***** Information provided

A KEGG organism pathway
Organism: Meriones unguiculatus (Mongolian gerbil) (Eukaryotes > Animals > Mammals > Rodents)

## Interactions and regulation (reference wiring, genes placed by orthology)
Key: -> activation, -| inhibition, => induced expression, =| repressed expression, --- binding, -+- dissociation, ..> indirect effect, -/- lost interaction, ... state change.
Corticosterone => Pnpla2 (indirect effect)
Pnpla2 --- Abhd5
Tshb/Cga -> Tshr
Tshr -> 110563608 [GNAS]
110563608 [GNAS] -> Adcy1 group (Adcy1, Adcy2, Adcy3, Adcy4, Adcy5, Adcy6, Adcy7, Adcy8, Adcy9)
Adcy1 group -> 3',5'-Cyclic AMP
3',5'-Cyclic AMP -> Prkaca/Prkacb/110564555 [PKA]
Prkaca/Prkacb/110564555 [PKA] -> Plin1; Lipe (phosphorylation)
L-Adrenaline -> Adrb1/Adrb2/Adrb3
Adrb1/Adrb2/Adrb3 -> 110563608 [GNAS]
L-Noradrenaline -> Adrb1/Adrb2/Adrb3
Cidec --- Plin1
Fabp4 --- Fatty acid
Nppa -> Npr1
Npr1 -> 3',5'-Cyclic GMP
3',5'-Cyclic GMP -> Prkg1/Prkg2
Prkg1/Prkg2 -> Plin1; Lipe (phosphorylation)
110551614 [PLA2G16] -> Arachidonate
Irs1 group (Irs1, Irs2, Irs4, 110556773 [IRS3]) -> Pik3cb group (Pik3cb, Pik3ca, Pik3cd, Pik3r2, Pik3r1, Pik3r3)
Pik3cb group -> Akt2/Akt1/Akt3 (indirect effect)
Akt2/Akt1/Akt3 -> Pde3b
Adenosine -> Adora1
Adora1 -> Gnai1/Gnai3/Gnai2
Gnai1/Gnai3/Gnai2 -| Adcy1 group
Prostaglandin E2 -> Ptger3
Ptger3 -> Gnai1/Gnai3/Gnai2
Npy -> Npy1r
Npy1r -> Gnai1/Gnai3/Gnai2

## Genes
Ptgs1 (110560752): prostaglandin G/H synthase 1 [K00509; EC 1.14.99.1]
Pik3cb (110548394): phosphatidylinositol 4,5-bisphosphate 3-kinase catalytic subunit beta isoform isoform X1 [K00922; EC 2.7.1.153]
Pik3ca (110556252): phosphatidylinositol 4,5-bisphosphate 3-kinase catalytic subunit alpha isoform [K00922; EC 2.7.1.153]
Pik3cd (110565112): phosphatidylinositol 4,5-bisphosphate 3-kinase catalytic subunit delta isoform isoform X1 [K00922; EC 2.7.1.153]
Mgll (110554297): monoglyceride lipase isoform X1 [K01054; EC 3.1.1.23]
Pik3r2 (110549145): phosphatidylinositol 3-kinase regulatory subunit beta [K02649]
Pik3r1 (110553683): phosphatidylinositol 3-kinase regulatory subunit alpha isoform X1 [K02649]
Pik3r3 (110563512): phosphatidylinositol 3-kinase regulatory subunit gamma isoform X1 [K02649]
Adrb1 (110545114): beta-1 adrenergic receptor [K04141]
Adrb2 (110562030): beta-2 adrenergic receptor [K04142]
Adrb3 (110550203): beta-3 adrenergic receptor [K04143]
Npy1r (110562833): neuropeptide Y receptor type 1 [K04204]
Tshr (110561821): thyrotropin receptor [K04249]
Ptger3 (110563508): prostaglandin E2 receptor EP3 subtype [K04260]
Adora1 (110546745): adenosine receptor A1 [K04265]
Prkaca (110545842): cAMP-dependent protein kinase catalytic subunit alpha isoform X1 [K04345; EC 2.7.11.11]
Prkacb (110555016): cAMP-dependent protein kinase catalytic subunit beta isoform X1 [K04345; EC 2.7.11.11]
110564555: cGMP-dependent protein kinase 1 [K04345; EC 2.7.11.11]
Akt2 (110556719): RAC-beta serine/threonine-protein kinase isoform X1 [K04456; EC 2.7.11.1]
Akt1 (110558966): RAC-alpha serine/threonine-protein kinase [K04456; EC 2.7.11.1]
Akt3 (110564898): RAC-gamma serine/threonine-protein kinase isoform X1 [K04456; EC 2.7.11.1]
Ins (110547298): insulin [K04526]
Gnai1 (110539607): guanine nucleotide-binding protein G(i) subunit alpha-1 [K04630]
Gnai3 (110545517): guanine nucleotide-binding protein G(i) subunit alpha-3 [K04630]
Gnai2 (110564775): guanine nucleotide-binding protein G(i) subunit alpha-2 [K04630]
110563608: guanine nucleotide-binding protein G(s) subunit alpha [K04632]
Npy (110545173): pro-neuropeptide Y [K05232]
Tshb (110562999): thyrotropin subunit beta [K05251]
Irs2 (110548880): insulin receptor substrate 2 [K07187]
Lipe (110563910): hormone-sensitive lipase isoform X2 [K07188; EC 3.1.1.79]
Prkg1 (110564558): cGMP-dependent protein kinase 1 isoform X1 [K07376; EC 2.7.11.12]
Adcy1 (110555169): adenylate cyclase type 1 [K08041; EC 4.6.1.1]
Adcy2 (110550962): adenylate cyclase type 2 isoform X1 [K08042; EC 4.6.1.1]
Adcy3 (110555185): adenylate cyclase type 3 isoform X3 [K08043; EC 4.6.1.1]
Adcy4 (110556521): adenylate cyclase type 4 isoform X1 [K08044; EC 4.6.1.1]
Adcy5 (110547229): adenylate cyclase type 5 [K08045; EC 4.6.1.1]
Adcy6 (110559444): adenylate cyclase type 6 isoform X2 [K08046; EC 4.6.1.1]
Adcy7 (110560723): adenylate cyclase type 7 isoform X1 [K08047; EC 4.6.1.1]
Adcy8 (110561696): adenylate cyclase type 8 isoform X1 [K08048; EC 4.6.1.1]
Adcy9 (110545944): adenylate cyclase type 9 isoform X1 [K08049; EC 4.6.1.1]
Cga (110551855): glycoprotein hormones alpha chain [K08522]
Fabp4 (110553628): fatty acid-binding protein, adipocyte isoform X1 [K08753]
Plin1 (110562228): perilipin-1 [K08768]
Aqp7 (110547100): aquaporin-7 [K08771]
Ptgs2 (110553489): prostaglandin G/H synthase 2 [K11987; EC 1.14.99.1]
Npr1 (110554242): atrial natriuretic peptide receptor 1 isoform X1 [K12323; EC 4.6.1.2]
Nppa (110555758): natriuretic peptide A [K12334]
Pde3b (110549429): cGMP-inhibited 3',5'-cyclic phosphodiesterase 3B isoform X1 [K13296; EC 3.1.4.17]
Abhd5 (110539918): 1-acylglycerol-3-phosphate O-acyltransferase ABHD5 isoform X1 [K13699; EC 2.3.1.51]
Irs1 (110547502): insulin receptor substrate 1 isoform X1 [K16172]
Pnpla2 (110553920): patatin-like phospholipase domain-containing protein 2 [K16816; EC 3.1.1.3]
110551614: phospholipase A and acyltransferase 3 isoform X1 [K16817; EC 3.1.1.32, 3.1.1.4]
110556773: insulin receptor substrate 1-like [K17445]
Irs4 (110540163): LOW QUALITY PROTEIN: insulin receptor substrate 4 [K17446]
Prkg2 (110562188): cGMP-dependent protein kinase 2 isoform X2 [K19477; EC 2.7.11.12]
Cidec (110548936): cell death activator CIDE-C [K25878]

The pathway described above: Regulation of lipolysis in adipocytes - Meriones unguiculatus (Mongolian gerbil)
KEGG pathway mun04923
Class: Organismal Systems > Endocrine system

**********

_Task statement_.
The records above are to be written out again word for word.

_Result for this exercise_.
A KEGG organism pathway
Organism: Meriones unguiculatus (Mongolian gerbil) (Eukaryotes > Animals > Mammals > Rodents)

## Interactions and regulation (reference wiring, genes placed by orthology)
Key: -> activation, -| inhibition, => induced expression, =| repressed expression, --- binding, -+- dissociation, ..> indirect effect, -/- lost interaction, ... state change.
Corticosterone => Pnpla2 (indirect effect)
Pnpla2 --- Abhd5
Tshb/Cga -> Tshr
Tshr -> 110563608 [GNAS]
110563608 [GNAS] -> Adcy1 group (Adcy1, Adcy2, Adcy3, Adcy4, Adcy5, Adcy6, Adcy7, Adcy8, Adcy9)
Adcy1 group -> 3',5'-Cyclic AMP
3',5'-Cyclic AMP -> Prkaca/Prkacb/110564555 [PKA]
Prkaca/Prkacb/110564555 [PKA] -> Plin1; Lipe (phosphorylation)
L-Adrenaline -> Adrb1/Adrb2/Adrb3
Adrb1/Adrb2/Adrb3 -> 110563608 [GNAS]
L-Noradrenaline -> Adrb1/Adrb2/Adrb3
Cidec --- Plin1
Fabp4 --- Fatty acid
Nppa -> Npr1
Npr1 -> 3',5'-Cyclic GMP
3',5'-Cyclic GMP -> Prkg1/Prkg2
Prkg1/Prkg2 -> Plin1; Lipe (phosphorylation)
110551614 [PLA2G16] -> Arachidonate
Irs1 group (Irs1, Irs2, Irs4, 110556773 [IRS3]) -> Pik3cb group (Pik3cb, Pik3ca, Pik3cd, Pik3r2, Pik3r1, Pik3r3)
Pik3cb group -> Akt2/Akt1/Akt3 (indirect effect)
Akt2/Akt1/Akt3 -> Pde3b
Adenosine -> Adora1
Adora1 -> Gnai1/Gnai3/Gnai2
Gnai1/Gnai3/Gnai2 -| Adcy1 group
Prostaglandin E2 -> Ptger3
Ptger3 -> Gnai1/Gnai3/Gnai2
Npy -> Npy1r
Npy1r -> Gnai1/Gnai3/Gnai2

## Genes
Ptgs1 (110560752): prostaglandin G/H synthase 1 [K00509; EC 1.14.99.1]
Pik3cb (110548394): phosphatidylinositol 4,5-bisphosphate 3-kinase catalytic subunit beta isoform isoform X1 [K00922; EC 2.7.1.153]
Pik3ca (110556252): phosphatidylinositol 4,5-bisphosphate 3-kinase catalytic subunit alpha isoform [K00922; EC 2.7.1.153]
Pik3cd (110565112): phosphatidylinositol 4,5-bisphosphate 3-kinase catalytic subunit delta isoform isoform X1 [K00922; EC 2.7.1.153]
Mgll (110554297): monoglyceride lipase isoform X1 [K01054; EC 3.1.1.23]
Pik3r2 (110549145): phosphatidylinositol 3-kinase regulatory subunit beta [K02649]
Pik3r1 (110553683): phosphatidylinositol 3-kinase regulatory subunit alpha isoform X1 [K02649]
Pik3r3 (110563512): phosphatidylinositol 3-kinase regulatory subunit gamma isoform X1 [K02649]
Adrb1 (110545114): beta-1 adrenergic receptor [K04141]
Adrb2 (110562030): beta-2 adrenergic receptor [K04142]
Adrb3 (110550203): beta-3 adrenergic receptor [K04143]
Npy1r (110562833): neuropeptide Y receptor type 1 [K04204]
Tshr (110561821): thyrotropin receptor [K04249]
Ptger3 (110563508): prostaglandin E2 receptor EP3 subtype [K04260]
Adora1 (110546745): adenosine receptor A1 [K04265]
Prkaca (110545842): cAMP-dependent protein kinase catalytic subunit alpha isoform X1 [K04345; EC 2.7.11.11]
Prkacb (110555016): cAMP-dependent protein kinase catalytic subunit beta isoform X1 [K04345; EC 2.7.11.11]
110564555: cGMP-dependent protein kinase 1 [K04345; EC 2.7.11.11]
Akt2 (110556719): RAC-beta serine/threonine-protein kinase isoform X1 [K04456; EC 2.7.11.1]
Akt1 (110558966): RAC-alpha serine/threonine-protein kinase [K04456; EC 2.7.11.1]
Akt3 (110564898): RAC-gamma serine/threonine-protein kinase isoform X1 [K04456; EC 2.7.11.1]
Ins (110547298): insulin [K04526]
Gnai1 (110539607): guanine nucleotide-binding protein G(i) subunit alpha-1 [K04630]
Gnai3 (110545517): guanine nucleotide-binding protein G(i) subunit alpha-3 [K04630]
Gnai2 (110564775): guanine nucleotide-binding protein G(i) subunit alpha-2 [K04630]
110563608: guanine nucleotide-binding protein G(s) subunit alpha [K04632]
Npy (110545173): pro-neuropeptide Y [K05232]
Tshb (110562999): thyrotropin subunit beta [K05251]
Irs2 (110548880): insulin receptor substrate 2 [K07187]
Lipe (110563910): hormone-sensitive lipase isoform X2 [K07188; EC 3.1.1.79]
Prkg1 (110564558): cGMP-dependent protein kinase 1 isoform X1 [K07376; EC 2.7.11.12]
Adcy1 (110555169): adenylate cyclase type 1 [K08041; EC 4.6.1.1]
Adcy2 (110550962): adenylate cyclase type 2 isoform X1 [K08042; EC 4.6.1.1]
Adcy3 (110555185): adenylate cyclase type 3 isoform X3 [K08043; EC 4.6.1.1]
Adcy4 (110556521): adenylate cyclase type 4 isoform X1 [K08044; EC 4.6.1.1]
Adcy5 (110547229): adenylate cyclase type 5 [K08045; EC 4.6.1.1]
Adcy6 (110559444): adenylate cyclase type 6 isoform X2 [K08046; EC 4.6.1.1]
Adcy7 (110560723): adenylate cyclase type 7 isoform X1 [K08047; EC 4.6.1.1]
Adcy8 (110561696): adenylate cyclase type 8 isoform X1 [K08048; EC 4.6.1.1]
Adcy9 (110545944): adenylate cyclase type 9 isoform X1 [K08049; EC 4.6.1.1]
Cga (110551855): glycoprotein hormones alpha chain [K08522]
Fabp4 (110553628): fatty acid-binding protein, adipocyte isoform X1 [K08753]
Plin1 (110562228): perilipin-1 [K08768]
Aqp7 (110547100): aquaporin-7 [K08771]
Ptgs2 (110553489): prostaglandin G/H synthase 2 [K11987; EC 1.14.99.1]
Npr1 (110554242): atrial natriuretic peptide receptor 1 isoform X1 [K12323; EC 4.6.1.2]
Nppa (110555758): natriuretic peptide A [K12334]
Pde3b (110549429): cGMP-inhibited 3',5'-cyclic phosphodiesterase 3B isoform X1 [K13296; EC 3.1.4.17]
Abhd5 (110539918): 1-acylglycerol-3-phosphate O-acyltransferase ABHD5 isoform X1 [K13699; EC 2.3.1.51]
Irs1 (110547502): insulin receptor substrate 1 isoform X1 [K16172]
Pnpla2 (110553920): patatin-like phospholipase domain-containing protein 2 [K16816; EC 3.1.1.3]
110551614: phospholipase A and acyltransferase 3 isoform X1 [K16817; EC 3.1.1.32, 3.1.1.4]
110556773: insulin receptor substrate 1-like [K17445]
Irs4 (110540163): LOW QUALITY PROTEIN: insulin receptor substrate 4 [K17446]
Prkg2 (110562188): cGMP-dependent protein kinase 2 isoform X2 [K19477; EC 2.7.11.12]
Cidec (110548936): cell death activator CIDE-C [K25878]

The pathway described above: Regulation of lipolysis in adipocytes - Meriones unguiculatus (Mongolian gerbil)
KEGG pathway mun04923
Class: Organismal Systems > Endocrine system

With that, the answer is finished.